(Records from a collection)
ZNF354B: pathway-derived functional interactions
Reactome functional interaction network. Organism: Homo sapiens.

- ZNF354B is acted on by [expression control] SIX5.
ZNF808: innate immunity interactions
Curated in InnateDB. Organism: Homo sapiens.

ZNF22 interacts with ZNF808 (physical association). anti tag coimmunoprecipitation, epithelial cell, embryonic kidney cell line, PMID 26186194
MNXR194638: reaction in the MetaNetX namespace

Reaction: 3 reduced [NADPH--hemoprotein reductase] + 3 O2 + cholest-4-en-3-one = 3 oxidized [NADPH--hemoprotein reductase] + (25S)-3-oxocholest-4-en-26-oate + 4 H2O
Not balanced or not checked.
Compounds:
- reduced [NADPH--hemoprotein reductase] (MNXM1090405; rheaG:11964)
- O2 (MNXM735438; chebi:15379), O2, charge 0, SMILES O=O
- cholest-4-en-3-one (MNXM973; chebi:16175), C27H44O, charge 0, SMILES CC(C)CCC[C@@H](C)[C@H]1CC[C@H]2[C@@H]3CCC4=CC(=O)CC[C@]4(C)[C@H]3CC[C@]12C
- oxidized [NADPH--hemoprotein reductase] (MNXM1090406; rheaG:11965)
- (25S)-3-oxocholest-4-en-26-oate (MNXM725965; chebi:71541), C27H41O3, charge -1, SMILES C[C@H](CCC[C@H](C)C(=O)[O-])[C@H]1CC[C@H]2[C@@H]3CCC4=CC(=O)CC[C@]4(C)[C@H]3CC[C@]12C
- H2O (WATER; mnx:WATER), H2O, charge 0, SMILES [H]O[H]

The same reaction in each source database:
- Rhea 66624: cholest-4-en-3-one + 3 reduced [NADPH--hemoprotein reductase] + 3 O2 = (25S)-3-oxocholest-4-en-26-oate + 3 oxidized [NADPH--hemoprotein reductase] + 4 H2O + 4 H(+)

▶ _Exercise brief_: Start at the line containing "- (25S)-3-oxocholest-4-en-26-oate (MNXM725965;". Repeat it and each line after it, word for word, to the end of the records.

▶ _Written response_:
- (25S)-3-oxocholest-4-en-26-oate (MNXM725965; chebi:71541), C27H41O3, charge -1, SMILES C[C@H](CCC[C@H](C)C(=O)[O-])[C@H]1CC[C@H]2[C@@H]3CCC4=CC(=O)CC[C@]4(C)[C@H]3CC[C@]12C
- H2O (WATER; mnx:WATER), H2O, charge 0, SMILES [H]O[H]

The same reaction in each source database:
- Rhea 66624: cholest-4-en-3-one + 3 reduced [NADPH--hemoprotein reductase] + 3 O2 = (25S)-3-oxocholest-4-en-26-oate + 3 oxidized [NADPH--hemoprotein reductase] + 4 H2O + 4 H(+)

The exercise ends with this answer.